Organism: Mus musculus
Source: Enrichr library RNAseq Automatic GEO Signatures Mouse
Set type: genes differentially expressed between conditions of a GEO RNA-seq study

Up-regulated or higher (250):
Gm13772, Cav3, Mybph, Gm13453, Cgnl1, Actn2, Zdbf2, Ptgr2, Tcap, Ablim3, Myom2, Pgm5, Armh4, Pkhd1, Col4a1, Cd109, Glul, Plekha7, Srl, Mybpc1, Fkbp5, Cgn, Smpx, Gm2223, Mylk4,
Sort1, Fsd2, Klhl40, Gjd4, Atp2a1, Gm7729, Amotl1, Trdn, Fgf21, Tecrl, Hk2, Myh1, Tmod1, Mgp, Spats2l, Pold4, mt-Nd5, Abca8b, Sipa1l2, Traf3ip3, Tceal7, Abcc9, Acsl1, Myh3, Fhip1a,
Klhl41, Il11ra1, Gm28635, Sgcg, Tmem117, Ppp1r3a, Gm42855, Tnni1, Fbxo40, Prkag3, Ryr1, Gm21596, Txlnb, Cacna2d1, Hexa, Zbtb20, Bex1, Mustn1, 3425401B19Rik, Gprc5c, Galnt5, Fn3k, Gm28439, Tnik, Pcca,
Tnnt3, Stim1, Hectd2, Gm6501, Myh8, Nanp, Ampd1, mt-Nd2, Kank1, Fzd4, Abca1, Tor3a, Hecw2, Lpl, Cdkn1c, Dmd, Afap1l1, Casq2, Septin4, Prkaa2, Coq8a, Pacsin3, Pfkm, Gm10156, Col6a1,
Slc2a4, Arrdc3, Adamts15, Mef2c, Hspb2, Atp1a2, Cavin4, Hrc, Coro6, Pbxip1, Plce1, Higd1a, Tnnc1, Egr1, Ckm, Lrtm1, Myf6, Oxct1, Csrp3, Adprhl1, Mtrnr2l7, P4ha1, Itgb1bp2, Gyg1, Cmya5,
Agl, Hjv, Mstn, Tm6sf1, Pdp1, Xirp2, Col1a1, Best3, Myh4, Pdgfrb, Lmod2, Zbed6, Bhlhe40, Atp5me, F830016B08Rik, Trim72, Myl4, Tceal3, Fabp3, Capn3, Loxl1, Esrrg, Hspb3, Fhl1, Ugp2,
Sh3bgr, Foxred2, Nrk, Asb15, Tmsb15a, Mylpf, Col5a3, Setbp1, Zbtb16, Gm7332, Lrrc39, Srgap1, Rtl3, Myl6b, Gm10182, Tbc1d7, Pygm, Zfp708, Frmd4b, Myot, Rab40b, B3galt2, Atp2b4, Etl4, Tnnc2,
Acsl6, Lmcd1, Anxa11, Cacna1s, Pde2a, Col12a1, Sccpdh, Apobec2, Sorbs1, Ttl, Casq1, Nrbp2, Ckmt2, Crip1, Wdr44, Bnip3, Sypl2, Trmt112-ps2, Pcdhgc5, Ankrd23, Myom1, Tnnt2, Lmod3, Lix1, Tmprss11g,
Maged2, Dhrs7c, Egr3, Myh7b, Syap1, Limch1, Myl1, Sptb, Trim63, Capn6, Anxa5, Heyl, Scn3b, Cox6a2, Rpl15-ps6, Ppargc1a, mt-Nd4l, Hspb7, Myh7, Obscn, Emp1, Neb, Igf1, Olfml2a, Gdf6,
Arhgap20, Cpeb3, Klf9, Pdk1, Mb, Tceal5, Map1a, Mpc1, Sorbs2, Rbfox1, Dtna, Scn4a, Fhod3, Dclk1, Ppp1r14c, Mcu, Gbp6, Myoz2, Islr, Gm4735, Tmem182, Slc16a3, Dcdc2c, Jph1, Gm9174

Down-regulated or lower (250):
1700088E04Rik, 5830417I10Rik, Aacs, Acad10, Ackr3, Actb, Actg1, Adamts4, Adgrg3, Adrm1, Afap1, AI846148, Alg1, Alox5, Arf3, Arhgap39, Arhgef16, Arnt2, Asf1b, Aspg, Asphd2, Ass1, Atoh8, Atp1a1, Atp6v0c,
Atp6v1g1, Atxn2, Auts2, B3gnt8, Brd4, Cacng4, Camk1g, Carhsp1, Cdc42bpb, Cdc7, Cdk2ap1, Cdkl2, Cerk, Cherp, Cnksr3, Cpap, Crtam, Csad, Csk, Cspg4, Cul7, Cuta, Dagla, Dchs1, Ddr1,
Degs2, Dhcr24, Dhx37, Diras1, Dlk2, Dll1, Dlx2, Dok7, Dpysl3, Dusp9, Dynap, Elavl1, Eno1b, Epb41l3, Esco2, Eya2, Fasn, Fbl-ps2, Fibcd1, Fkbp1a, Flnb, Foxp1, Fscn1, Furin, Fxn,
Fzd6, Gale, Gata2, Gfra1, Gm10110, Gm12366, Gm12751, Gm12918, Gm13461, Gm14410, Gm15429, Gm16042, Gm18025, GM20388, Gm20479, Gm20521, GM20721, Gm21970, Gm28036, Gm28557, Gm29216, Gm45140, Gm6375, Gm6741, Gm7367,
Gm9531, Gm9761, Gse1, Gtf2h4, Heatr6, Hid1, Hip1r, Hmgn2-ps, Hmgxb3, Hmox1, Hsd17b7, Htra2, Icmt, Idi1, Igsf11, IL1F9, Il34, Ints1, Ints3, Ipo13, Irf2bp1, Itgb4, Jag2, Kat8, Khdc4,
Kif1a, Laptm5, Ldlr, Lfng, Llgl1, Lrp5, Lyset, Macc1, Maml2, Map1s, Maz, Mcc, Megf6, Mfge8, Mfsd2a, Mpzl1, Mroh1, Mrpl34, Mrpl44, Msmo1, Mtch1, Myadm, Myocd, Myod1, Nat8f1,
Ncs1, Nectin1, Olfm1, Id3, Ormdl2, Otub1, Parvb, Pcdhga8, Pde4a, Pfn1, Phrf1, Pim3, Pisd-ps2, Pkm, Plcb3, Plxna1, Pmf1, Pom121, Ppp1r14b, Ppp1r16b, Ppp1r2-ps2, Prex1, Ptk2b, Ptk7, Pwwp2b,
Rasa4, Raver1, Rbpms2, Rin3, Rnf19b, Rnf24, Rnf25, Rpl27-ps3, Rps2-ps10, Sac3d1, Scn5a, Sdc3, Selp, Sema4d, Senp3, Serpinf1, Sf3b4, Sfmbt1, Sirt3, Slc12a7, Slc16a1, Slc17a8, Slc25a10, Slc29a1, Slc38a7,
Slc44a2, Slc6a6, Smad9, Sorcs2, Sp7, Sqle, Srf, Srpx2, Ssc5d, St3gal1, Sult2b1, Syk, Syt13, Syvn1, Tafa5, Tax1bp3, Tdp1, Tex261, Thbs1, Tiam1, Tiam2, Tle5, Tmem151a, Tmem158, Tmem170,
Tmem216, Tnfrsf1b, Tnk2, Tox2, Traf4, Trim28, Tro, Trp53i11, Trpm2, Ttll12, Tubb3, Tubb5, U2af2, Ubald1, Ubqln4, Ugcg, Wdr6, Wdr81, Zbtb8a, Zfp1010, Zfp324, Zfp341, Zfp467, Zhx3, Zswim4

Set: Attenuated Muscle Necroptosis Dystrophic GSE134131 1
Study: GSE134131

▬▬▬▬▬▬

■ Problem statement ■
Whenever the word "regulated" appears in a line of the listing, copy out that line.

■ Answer box ■
Up-regulated or higher (250):
Down-regulated or lower (250):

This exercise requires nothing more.